If you would like to cut your losses to the minimum when it comes to interruptions, then develop a simple process for managing what has become in our age of instant communication, an increasing flood of low priority contacts.
The average office worker suffers around 2 hours of distractions every working day in the form of emails, phone calls, technical glitches, errors, drop-bys (co-workers, reps, canvassers) and a host of others.
A study by the London Institute of Psychiatry found constant disruption from emails and phone calls had a greater negative effect on IQ than smoking marijuana or drinking alcohol.
It seems that once our attention span is disrupted, it takes us time to regain our previous train of thought and, if you are interrupted again while trying to remember what it was you were meant to be doing, you might as well call it quits!
A University of California study found that more than 20 percent of interrupted tasks were not resumed the same day – probably for that last reason!
Decision point: Do nothing different this year, and continue to be prey to distractions and interruptions; or adopt some simple and effective processes for minimising their impact on you.
Nine Ways to Cut Distractions
- Set goals; write them out; place them in plain view of your work position. Refer to them often, especially when recovering from an interruption!
- Learn to distinguish between that which is immediate (emails, phone calls) and that which is urgent (crises, hot opportunities, good long term planning, sales) – then focus on the ‘urgents’ and manage the ‘immediates’ at a time of your choosing.
- (I loved this one!) Cut two centimetres off the front legs of your Client chairs. It’s not noticeable, but makes them just uncomfortable enough to keep visits short!
- Always stand to talk to someone who has interrupted you. They won’t get comfortable and settle in for a chat, and you are signalling that this is an interruption.
- Split the Hour. Gain an agreement with work colleagues that you are not available for the first or second half of each hour, and ask them to record calls and contacts that occur in “your” half hour. When your half hour is up, look over and prioritise the cued tasks, and handle them in priority order. No one will wait long for your attention, but you will have 8 uninterrupted half hours in which to chisel away at your “real tasks”.
- Particularly in open-plan offices, face your desk away from the flow of people, so no one can catch your eye.
- Put a clock in plain view of visitors and check it while you are talking. Even done subtly, this will have the subconscious effect of moving people on.
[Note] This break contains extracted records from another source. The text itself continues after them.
76. Nucleoside triphosphate tripolyhydrolase (NTPTP1), EC 3.1.5.1
   DGTP + H2O => Deoxyguanosine + Inorganic triphosphate  (cytosol)
   Genes: WP_037275020.1

77. Ribonucleoside triphosphate reductase  CTP (RNTR3), EC 1.17.4.2
   CTP + Reduced thioredoxin => DCTP + H2O + Oxidized thioredoxin  (cytosol)
   Genes: WP_028513787.1

78. Nucleoside triphosphate pyrophosphorylase (dctp) (NTPP3), EC 3.6.1.65
   DCTP + H2O => DCMP + H+ + Diphosphate  (cytosol)
   Genes: WP_084330191.1 or WP_084330194.1

79. 5'-nucleotidase (dCMP) (NTD3), EC 3.1.3.89
   DCMP + H2O => Deoxycytidine + Phosphate  (cytosol)
   Genes: WP_028513485.1 or WP_084330077.1

80. Deoxycytidine deaminase (DCYTD), EC 3.5.4.5
   Deoxycytidine + H+ + H2O => Deoxyuridine + Ammonium  (cytosol)
   Genes: WP_084328924.1

Genes: WP_084328548.1, WP_084329410.1, WP_084330135.1, WP_084329566.1, WP_084328924.1, WP_084329797.1, WP_028512850.1, WP_084328659.1, WP_084329066.1, WP_084329217.1, WP_028512330.1, WP_028512526.1, WP_081799638.1, WP_084328598.1, WP_084328702.1, WP_084328838.1, WP_084328974.1, WP_084329031.1, WP_084329118.1, WP_084329417.1, WP_084329630.1, WP_084329679.1, WP_084329859.1, WP_084330045.1, WP_084330047.1, WP_028513507.1, WP_084328774.1, WP_084328991.1, WP_084328737.1, WP_084328528.1, WP_028513466.1, WP_084329955.1, WP_084328937.1, WP_028513485.1, WP_037273639.1, WP_084329999.1, WP_084330077.1, WP_084328962.1, WP_084330167.1, WP_037273572.1, WP_084330191.1, WP_084330194.1, WP_037275020.1, WP_084329624.1, WP_084329826.1, WP_028511943.1, WP_028513787.1, WP_084328906.1, WP_028512779.1, WP_081799636.1, WP_084328626.1
Manes.12G114000, Manes.12G141900, Manes.12G144300, Manes.12G148300, Manes.12G149900, Manes.12G151500, Manes.12G151800, Manes.13G007000, Manes.13G010200, Manes.13G014300, Manes.13G015500, Manes.13G021500, Manes.13G025900, Manes.13G046800, Manes.13G046900, Manes.13G048600, Manes.13G076000, Manes.13G077300, Manes.13G078300, Manes.13G083300, Manes.13G083900, Manes.13G095900, Manes.13G097800, Manes.13G103200, Manes.13G103400,
Manes.13G107800, Manes.13G119300, Manes.13G119800, Manes.13G120800, Manes.13G129000, Manes.13G130000, Manes.13G140600, Manes.13G151600, Manes.13G151700, Manes.14G009000, Manes.14G009100, Manes.14G009900, Manes.14G013200, Manes.14G018200, Manes.14G022700, Manes.14G024400, Manes.14G030200, Manes.14G035200, Manes.14G046400, Manes.14G047500, Manes.14G047900, Manes.14G053500, Manes.14G053700, Manes.14G054600, Manes.14G069200,
Manes.14G072000, Manes.14G079700, Manes.14G079800, Manes.14G082300, Manes.14G092300, Manes.14G092800, Manes.14G092900, Manes.14G095900, Manes.14G096900, Manes.14G110200, Manes.14G114900, Manes.14G123100, Manes.14G123700, Manes.14G124300, Manes.14G129300, Manes.14G129500, Manes.14G132100, Manes.14G132200, Manes.14G134300, Manes.14G138700, Manes.14G141000, Manes.14G152300, Manes.14G167500, Manes.14G169200, Manes.14G171200,
Manes.14G173600, Manes.15G002200, Manes.15G005300, Manes.15G005500, Manes.15G010400, Manes.15G011800, Manes.15G012600, Manes.15G016100, Manes.15G021600, Manes.15G021700, Manes.15G037200, Manes.15G040400, Manes.15G047200, Manes.15G052100, Manes.15G059300, Manes.15G067600, Manes.15G075400, Manes.15G079100, Manes.15G079700, Manes.15G082300, Manes.15G085900, Manes.15G086600, Manes.15G096500, Manes.15G103700, Manes.15G108700,
Manes.15G112100, Manes.15G114200, Manes.15G114300, Manes.15G117400, Manes.15G133200, Manes.15G136700, Manes.15G141100, Manes.15G141500, Manes.15G143400, Manes.15G146100, Manes.15G147400, Manes.15G154000, Manes.15G162300, Manes.15G174900, Manes.15G187400, Manes.15G188900, Manes.15G191500, Manes.16G015900, Manes.16G016700, Manes.16G017600, Manes.16G020000, Manes.16G024000, Manes.16G028200, Manes.16G030800, Manes.16G036300,
Manes.16G038500, Manes.16G039400, Manes.16G047600, Manes.16G050100, Manes.16G051800, Manes.16G052600, Manes.16G065300, Manes.16G069800, Manes.16G083800, Manes.16G086300, Manes.16G090000, Manes.16G090400, Manes.16G093500, Manes.16G099800, Manes.16G100400, Manes.16G102200, Manes.16G109800, Manes.16G112700, Manes.16G112800, Manes.16G113200, Manes.16G115100, Manes.16G119900, Manes.16G125800, Manes.16G127600, Manes.16G131600,
Manes.17G015800, Manes.17G015900, Manes.17G017300, Manes.17G040800, Manes.17G044200, Manes.17G047700, Manes.17G052600, Manes.17G055100, Manes.17G057900, Manes.17G074800, Manes.17G077800, Manes.17G083300, Manes.17G091900, Manes.17G093200, Manes.17G095400, Manes.17G097900, Manes.17G105300, Manes.17G107000, Manes.17G114400, Manes.17G114500, Manes.17G119400, Manes.17G123100, Manes.18G002800, Manes.18G007900, Manes.18G009000,
Manes.18G010200, Manes.18G010900, Manes.18G020900, Manes.18G023600, Manes.18G024000, Manes.18G026400, Manes.18G027600, Manes.18G029100, Manes.18G035300, Manes.18G038400, Manes.18G042900, Manes.18G045800, Manes.18G046500, Manes.18G055200, Manes.18G071900, Manes.18G073500, Manes.18G076200, Manes.18G076600, Manes.18G084400, Manes.18G095300, Manes.18G095400, Manes.18G098000, Manes.18G100500, Manes.18G109500, Manes.18G114000,
Manes.18G118500, Manes.18G139100, Manes.S015800, Manes.S017000, Manes.S020700, Manes.S024600, Manes.S045100, Manes.S047200, Manes.S050100, Manes.S063000, Manes.S068500, Manes.S079700, Manes.S081000, Manes.S097900, Manes.S101200, Manes.S110600

Regulon: Manes.05G087800 targets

- If an interruption is likely to take longer than two minutes, add it to your Daily Task Sheet, give it a priority relative to your other tasks – inform the interrupter of where it sits in the pile – and return to the task at hand.
- Work from your Daily Task Sheet to keep an overall track of where you are up to. When interrupted, develop the habit of jotting down what you were doing as soon as you are interrupted and before beginning your response.